Records from a dataset:
────────────────

Paper: PMC5865872
Gene lists read by software from the paper's tables and supplementary files (Rummagene). Names were converted to human gene symbols, whatever the organism studied; row order is not kept.

Column: mmr-16-05-7405.nxml--Genes_in_chromosome_21
Caption: KEGG pathways altered in AF from DS fetuses associated with genes on chromosome 21 (**Table IV**)  Common Kyoto Encyclopedia of Genes and Genomes pathways involved with genes in chromosome 21 and amino fluid metabolites from Down syndrome fetusesPFKLPDE9A, GARTFTCDABCG1GIRK1ATP5J, ATP5O, NDUFV3, UBE2G2SOD1ATP5J, ATP5O, NDUFV3, SOD1
Genes (5): ABCG1, FTCD, KCNJ3, PFKL, SOD1
Paper: PMC13771394
Source: Rummagene, which extracts columns of genes from supplementary tables. Genes are given as human symbols even where the study used another organism, and not in the table's order.

Column: ADVS-9999-e78794-s001.docx-1-Primer
Genes (23): CCDC86 UBE2M ATM ABCC1 OTX2 SLC16A2 NSFL1C FBXO17 ABCB1 E2F1 SLC6A8 DDB1 SLC40A1 GAPDH NEDD8 CDK13 BRCA1 ABCA2 ATR CDK12 MYC FKBP4 ABCG2
Paper: PMC12847351
Source: Rummagene, which extracts columns of genes from supplementary tables. Genes are given as human symbols even where the study used another organism, and not in the table's order.

Column: Datasheet1.docx-2-Gene
Genes (7): DDIT3 PKM FN1 EP300 CDKN1A SOD2 CTSD
Column: mmc3.xlsx-Sheet1-Gene
Genes (227): MINK1, MSH4, CBLL2, PCDHB2, IFITM2, PIK3CA, PIP5K1B, NSA2, KCNG3, ACTA1, CATSPER2, ASB17, FKTN, ALPG, POTEE, RHOXF2, PPIL4, C11orf96, MOB1A, TFE3, COX10, OR10H1, FRMD4A, RFWD3, OR4K15, ZNF687, FRYL, MYO3A, PYGM, ZNF646, RAB6B, CTCF, HLA-C, GPS2, IQGAP3, CDC45, GPR149, LIFR, ZNF607, PIAS2, RBL2, CPSF1, EIF4B, PIGY, MTMR2, PGAM4, HLA-DQB1, CCDC18, ASCC3, ELAVL4, SLC8A2, STKLD1, HAT1, MYH4, ATXN3, LMF1, EXPH5, ZMYM2, CALR, HS6ST1, NDNF, VCF1, COPB2, AKT1, TYW1, GDA, AKAP5, CCDC178, SVIL, GLI1, GPSM2, KIR3DL1, SLC22A10, WDR86, TAS2R30, PHKB, SRRT, FEN1, MEAF6, PLIN4, EVC, TAOK1, HLA-B, SORL1, TIMCC, CDC123, RAVER2, AARS1, NOTCH2, ESRRA, COL5A2, MBD1, RELCH, CTSC, CACNA2D4, CYP2D6, KRCC1, NT5C3A, PABPC1, SERPINI2, PDLIM3, SLC47A1, YLPM1, PRMT2IP, KIR2DL3, CEP135, DDR1, ABCB5, KDM6B, PDPR, FCGBP, ANXA11, TLN1, ST6GALNAC1, CNTNAP3, CELF4, KRT6A, ACAP3, LTBP3, GPI, RGPD3, SNX5, PRAMEF27, PAM, OXCT2, GCN1, KIAA1217, COX7A2, CFAP20, HLA-A, LRCH2, BTBD2, RBM33, KCNC3, TTC28, SUSD2, KDELR2, CUL9, RSRC2, CFTR, NAGPA, ZNF418, RPP14, GSX1, BACH2, ZNF653, C8orf34, TMOD2, AOX1, MUC16, COL28A1, HLA-G, ANXA8L1, JAG1, KMT2C, MAD2L1BP, PI4KB, RNF213, CD180, RANBP2, AHNAK2, KRT18, MORC2, NPC1, ADRB2, POTEI, WDR81, HYDIN, MED16, TLR1, NOTCH1, SLC12A5, DDO, SFRP2, LHCGR, PLXNA2, SH2D3A, SLC25A5, KCNN3, RNF157, MEI1, KRTAP9-2, RETSAT, ST7L, H1-5, SOD3, USP11, RSBN1L, TUBB8, TPTE2, EP400, OR10C1, EMC7, TRERF1, CCDC102A, CPEB2, SPANXB1, PCF11, STAU1, ST6GALNAC6, SNRNP200, ZFHX4, PRAMEF6, ATF6B, PPIAL4G, PTMA, APC2, SCN1B, CREBRF, FOXD4L1, CLDN19, PABPC3, ATP2B2, CSK, PFAS, TAB2, TSACC, MAP3K10, LEF1, BEST1, LILRB3, PLAUR, MED13, PPP1R13L, ZNRF4, CCDC158, TCOF1

Column: mmc4.xlsx-Sheet1-Gene
Genes (352): GDF6, CSF3R, PLEKHN1, RIMKLB, CHD1L, PDCD7, CNN2, CHD4, SLC29A3, ASPHD1, KCNJ3, RET, ZNF548, LETMD1, SLC16A2, TSHR, BSN, NECAP1, OR10H2, MTRR, BSX, OTOF, VAV1, COL12A1, OR10J5, MEN1, BRIP1, BICC1, NOVA2, KIF1C, MYBPC3, TRPC1, SLC5A5, BSCL2, BRWD3, STAT4, PPAN, URB2, GXYLT1, GDPGP1, SDCCAG8, MUC6, CBY3, MAP3K12, ANK1, MUC4, NAMPT, MMD2, SIPA1L3, ADAMTS14, CSK, AK2, NHP2, SYNE1, ATXN3, DIPK1C, FOXD4L1, KANK2, TAS2R19, STT3B, HRC, DAPK1, TBC1D2, SUOX, TOPBP1, PCNX3, BIRC6, CAPN1, OR5B2, ACACB, KIF7, CYP11A1, GINM1, FREM2, LRRC4, NOTCH1, SLC8B1, PRRC2B, OR10H1, AKT1, POLM, CNGA1, ASXL3, GALNT8, MYO1B, WDR44, UBR5, FRAS1, AP3B1, ATAD2B, SYVN1, SHOC1, KCNIP2, KEL, BAZ2A, GALR2, WDR6, VANGL2, POU5F1, RFPL2, ATRNL1, PLIN4, PRMT6, FLVCR1, LRWD1, FRYL, TNXB, OSBP, LRRN2, TEPSIN, ZC3H12A, GLI3, CEP72, TRIM43, ARRB2, CDYL, CLRN2, SNAI1, CNOT3, NSL1, B3GALNT1, DDR2, PTGES2, GPD2, NR0B2, PIP4K2B, ALPG, C1orf56, GRM3, DCST1, PI4K2B, ARMC3, MDM4, NRP2, SLC4A5, RGL3, ZPLD1, SV2C, MYH7, KMT5A, DNTTIP1, PDHA2, MIS18BP1, NOTCH3, FAM221B, ADAMTS13, DNM2, TANK, KATNIP, TP53, GPR179, KRT18, CREBRF, AFDN, KIR2DL3, TMTC4, PRAMEF27, NRDE2, HIVEP3, TCAP, ODAM, TENM4, DYSF, LRRTM1, ACSL3, MELTF, OXCT2, RNF17, TAOK2, COA1, OR10G9, PGLYRP1, PTPRE, PRKAG2, PRKD2, AGER, HLF, LONRF2, FMN1, PDZD8, RNASEH2A, MGA, MPHOSPH9, NPBWR1, CA9, PKN2, HLA-A, CNGB1, WNK3, ACKR5, CPXM1, SARM1, VPS13D, ARID1B, TMEM123, NOD1, PKD1L1, CNNM2, HNRNPU, B3GAT1, GALNTL6, DIP2C, COBLL1, POFUT4, GGT5, ALS2CL, MMD, BLTP1, PERP, PIK3CA, STARD4, SCFD2, SCFD1, ATP1A1, WDR3, PRAMEF20, SLC27A4, SPRED3, RPGRIP1, ZNF827, HRH3, SSTR5, ZNRF4, MMUT, EP400, AKTIP, RBM24, ARMCX3, ZNF181, RUNX1, ZNF587, CALHM4, PLEC, MTCH2, FAM135A, PLCE1, ZNF80, CNTRL, SLC22A24, IGSF9B, UBE4A, DOC2A, HBS1L, HYAL3, CTBP2, ABCA7, ADIPOQ, SF3B1, DNAH1, TUBB8B, DOCK11, PPM1B, SCN11A, HLA-DQB1, LAMA1, TRIM65, COL9A3, GTPBP8, CSMD3, SMARCA4, HIPK4, KCNQ5, CEBPE, MYCBP2, ADSL, HLA-DRB5, NHLRC1, SLITRK6, CFAP20, PTPN7, RNF214, ZDHHC5, BTNL8, RGPD3, EPHA5, GPR107, ACTR3B, TBC1D23, DPY19L3, COL4A5, KLHL1, DSP, SUSD2, CCDC106, CLDN14, MACF1, ADAMTS7, AARS1, ANK3, VARS2, GPR35, FAM8A1, HMGXB3, ZBTB24, C2orf78, ANKHD1, RETSAT, CSMD2, WASHC2A, PRF1, GTF2H3, SEPTIN10, B4GALT1, DOCK7, PEG3, NTNG1, ABCC11, MDM2, ZSCAN25, KCNK16, SZT2, SPHKAP, GRID1, CAPN11, CDCA4, RHOA, ATP6V0A4, KRT6C, SVIL, NAGLU, RPL5, RYR2, TAS2R30, TRPC4, ARMC7, TPPP3, TCTN1, HNRNPDL, MTCL2, GPR6, SLC35A2, SPAST, USP54, SPIB, DSPP, SHKBP1, NEB, COPB2, SLC27A5, GLO1, PCDHGA5, KCNJ18, SKIDA1, HAUS6, RPS2, CDK2AP2, LAMA5, EPB41L4A, MICU3, PCDHA3, IRF2BP2, ATP5F1A

Column: mmc6.xlsx-Sheet1-Hugo_Symbol
Genes (48): SVIL, MOB1A, PRSS1, CALR, SNX5, PABPC3, SCN1B, CCDC158, ANXA8L1, ZNF717, COL28A1, WNK2, ASCC3, ABCB5, GPI, NSA2, PHKB, SERPINI2, CCDC178, GDA, SORL1, RIT2, KCNJ18, TAS2R30, C2CD3, CEP135, PDPR, RBMX, TPTE2, P3H4, RPP14, LIFR, PPIAL4G, PRAMEF27, JAG1, SFRP2, PIAS2, CTC1, MSH4, MYO3A, LHCGR, RAVER2, GPSM2, SUSD2, EVC, HAT1, RRS1, CCDC18

Column: mmc8.xlsx-Sheet1-Hugo_symbol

────────────────

Problem description:
Could you set down, word for word, only the lines above from the line with "Genes (7): DDIT3" to the line with "Column: mmc3.xlsx-Sheet1-Gene", including both?

Task solution:
Genes (7): DDIT3 PKM FN1 EP300 CDKN1A SOD2 CTSD
Column: mmc3.xlsx-Sheet1-Gene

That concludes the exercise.